◆ EXERCISE GOAL
Search the material for the string "pone" and copy each line where it occurs.

◆ ENTRIES SHOWN
Column: pone.0291995.s003.xlsx-common_up_genes_AD_v_models-m353_5XFAD
Genes (195): UNC93B1, DDAH2, MYO1F, RHOJ, VAT1, MFAP3L, SLFN11, TLR2, TAGLN2, NECAP2, MSN, PTPRC, PARVG, S100A6, PLOD1, HSD17B7, RRBP1, CLU, SPARC, MSR1, SELENOP, EEF1D, ARAP1, SLC44A1, SLC39A1, TRIM22, SLC39A11, C1QC, IL10RA, CEBPD, SERPINA3, TEP1, IRF5, FCGR2A, GNA13, ARHGAP9, GLTP, GNG5, SUN2, PDLIM4, RNF213, STAT3, MFNG, NFATC1, PPP1R14B, HCLS1, RUNX1, SLC43A3, PBXIP1, IRF7, RNASE4, ANXA2, TRIM56, TNFRSF1A, CLIC1, CLEC7A, PHYHD1, MAPKAPK2, NPL, PARP9, GNA12, IGFBP5, C4B, TCIRG1, TAP1, SLC11A1, S1PR3, CD44, RIN3, SOAT1, ANGPT1, IL13RA1, RAB29, ENTPD1, ILK, PADI2, CASP4, TRIM47, ANP32B, SLC1A5, VASP, PLCE1, TNFRSF1B, ARHGAP45, PARP10, CLEC5A, CSF1, GALNT15, SPP1, ZNF217, ITGB2, CMTM7, SRGN, LAMP2, ELOVL5, RELA, FGFR1, MT1A, TLR4, PLEKHF2, LHFPL2, SCRIB, FGR, TAL1, PELI2, LRIG1, GNG12, CYBRD1, HVCN1, SLA, NPC2, DOK1, CAPG, SLC7A7, SLCO2B1, LAT2, SLC9A9, INPP5D, RGS1, IFNAR2, NFE2L2, MS4A6A, FGFRL1, CXCR4, PLIN2, DBI, HLA-DMA, BMP2K, ITGA5, ALOX5AP, CYBA, S100A4, CD151, TSPO, SLC14A1, HS1BP3, NCF4, NFKB1, ITPRIPL2, ITGB5, RASSF4, GFAP, GPSM3, ITGA6, TNS3, COL27A1, NEK6, DHRS3, SYK, PRCP, TGIF1, RNASET2, IGDCC4, RHBDF1, PIK3CG, B4GALT1, C1QA, ELF4, PLXDC2, IL4R, FGF2, ERBIN, SZRD1, LAIR1, KLHL6, PSAT1, CMTM6, ABHD4, PTTG1IP, LTBR, SALL3, CNN3, PILRA, GSDMD, ANXA5, CMTM3, AQP4, CCDC88B, LCP1, FAM111A, P2RX7, MOB1A, RHOC, SYNGR2, ABCA1, SLC15A3, C1orf162, PPP1R18, SOX9, IFI16, INPPL1, PIK3AP1, SIPA1, TYROBP, GSN

Column: pone.0291995.s003.xlsx-common_up_genes_AD_v_models-m334_gnas_cond_KO
Genes (114): FAM111A, HMG20B, G3BP1, ITGB2, CDK2, SLFN11, CXCR4, UHRF1, PPP1R18, HSD11B2, SHMT1, ZFHX3, ITGB1, PIM1, C4B, SMO, TYROBP, DDR2, KIF7, PTBP1, IFI16, ANLN, MFNG, SPATA13, LBR, FCGR2A, RASSF4, CNN3, SYK, TAGLN2, CCL2, ARL6IP6, CP, TGIF2, CLEC7A, CSRP2, GSDMD, SEPHS1, SPG21, NPC2, MS4A14, ACTL6A, B4GALT1, DDAH2, C1QC, EFNA4, NFIA, ATP6V0E1, POLA1, TP53INP1, EZR, CHSY1, RUNX3, CMTM3, UNG, PCDH18, MS4A7, PRKD3, S1PR3, MSR1, TEAD2, ANP32B, TEAD1, CDK2AP1, DDX39A, SPP1, PIDD1, YBX3, PPIC, RBM38, H2AJ, SERPINA3, CARHSP1, ANTXR2, PTPRC, HMGN5, KIAA1755, GLI2, NFIB, MS4A6A, RPS27L, FBXO32, ZNF217, LAMA5, NDE1, PDGFA, CDKN2A, SMARCC1, SLC15A3, POU3F2, TNFAIP8, CKS1B, CBFB, PGF, MAP3K20, TGIF1, MOB1A, RGS1, SMTN, TEX14, NEDD1, PHF21B, CASP4, C1QA, MAPRE1, PPP1R14B, SLC43A3, PSAT1, BAZ1A, DPYSL3, VAT1, UNC93B1, TCF3, DYNLT1

Column: pone.0291995.s003.xlsx-common_up_genes_AD_v_models-M199A_infection_with_sporadic_Creutzfeldt-Jakob
Genes (225): ARHGAP9, NINJ1, ATOH8, PPP1R18, SLC38A2, S100A6, VAMP8, NEK6, ARRDC4, SLC44A1, KLF4, PHYHD1, MSR1, SOAT1, CPM, SHMT1, TRIP6, IRF2BP2, SPARC, CPQ, TOB2, ROM1, TNFRSF1A, KLHL6, CHPT1, SOX9, PYROXD2, BDH2, MCL1, TUBB6, CD44, KCNJ10, CEBPD, GLI2, IGFBP5, HSPB8, PSAT1, AEBP1, SLC43A3, MUC1, IL1R1, NFATC1, C1QC, FZD7, ADAMTS1, CAPN2, GJA1, CSRNP1, NPL, ANGPT1, SYNGR2, MT1A, RAB20, CNN3, TP53INP1, AQP4, GLIS3, ITPKB, LTBR, MERTK, SLC39A1, USP53, ATP6V0E1, LATS2, EZR, TNFRSF12A, PARVG, HMGN5, ERBIN, RHOJ, PDLIM4, GADD45G, TJP2, SLC7A2, STOM, SOWAHC, PBXIP1, CNKSR3, CXCR4, CLU, HSPA2, SLC1A5, MSN, MAML2, NXN, FAM107A, IRF5, NPC2, PLEKHF2, RAPGEF3, TEAD1, TYROBP, SERPINA3, ITPRIPL2, C4B, SLC39A12, KIF1C, FAS, INPP5D, TAGLN2, B4GALT1, IFITM2, ARHGAP45, PADI2, BAG3, RIN2, TGIF1, ADIPOR2, SCARA3, PFKFB3, FGFR1, NCF4, PALLD, CYBA, WFS1, EMP1, SPP1, TRAM1, CDH23, PLEKHF1, C1QA, AFF1, DDIT4, TNS3, BCL6, DOK1, MAPKAPK2, EFEMP2, TRIP10, STK3, SZRD1, HSPB1, TNIP2, GFAP, RHOC, LRIG1, PLXDC2, EPHX1, SLC14A1, ITPRID2, ID3, GEM, CERS2, ABCA1, FSTL1, SEC14L4, ANXA1, RHBDF1, HIF3A, ZCCHC24, ITPK1, NDE1, LHFPL2, PGF, DBI, CLEC7A, SORBS1, PLCE1, TMEM47, CD109, FXYD5, BMPR1B, ADGRG1, CBFB, CEBPB, CYBRD1, ABHD4, SLC11A1, RELA, QPRT, FCGR2A, MYOF, EPCIP, SLC6A12, FGR, NPC1, ANXA2, GSN, RIN3, ITGB2, ARID5A, GLTP, LAMP2, TMEM43, ARRDC2, SLC15A3, SGK1, CAPG, SRGN, PELI1, RHBDF2, CMTM3, TLR2, ACACB, RGS1, TNFRSF1B, CDKN1A, GPC4, CSF1, FKBP5, STAT5A, LRP10, SLC25A18, S100A4, ITGB5, MFAP3L, STAT3, TCIRG1, KLF15, NPAS3, TAL1, BHLHE41, LAMB2, CSRP1, TGFB2, ENTREP1, MS4A7, RBM47, FBLN1, NFKBIA, DGKG, MAP3K6, GALM, NOTCH2, GNA13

◆ TASK RESULT
Column: pone.0291995.s003.xlsx-common_up_genes_AD_v_models-m353_5XFAD
Column: pone.0291995.s003.xlsx-common_up_genes_AD_v_models-m334_gnas_cond_KO
Column: pone.0291995.s003.xlsx-common_up_genes_AD_v_models-M199A_infection_with_sporadic_Creutzfeldt-Jakob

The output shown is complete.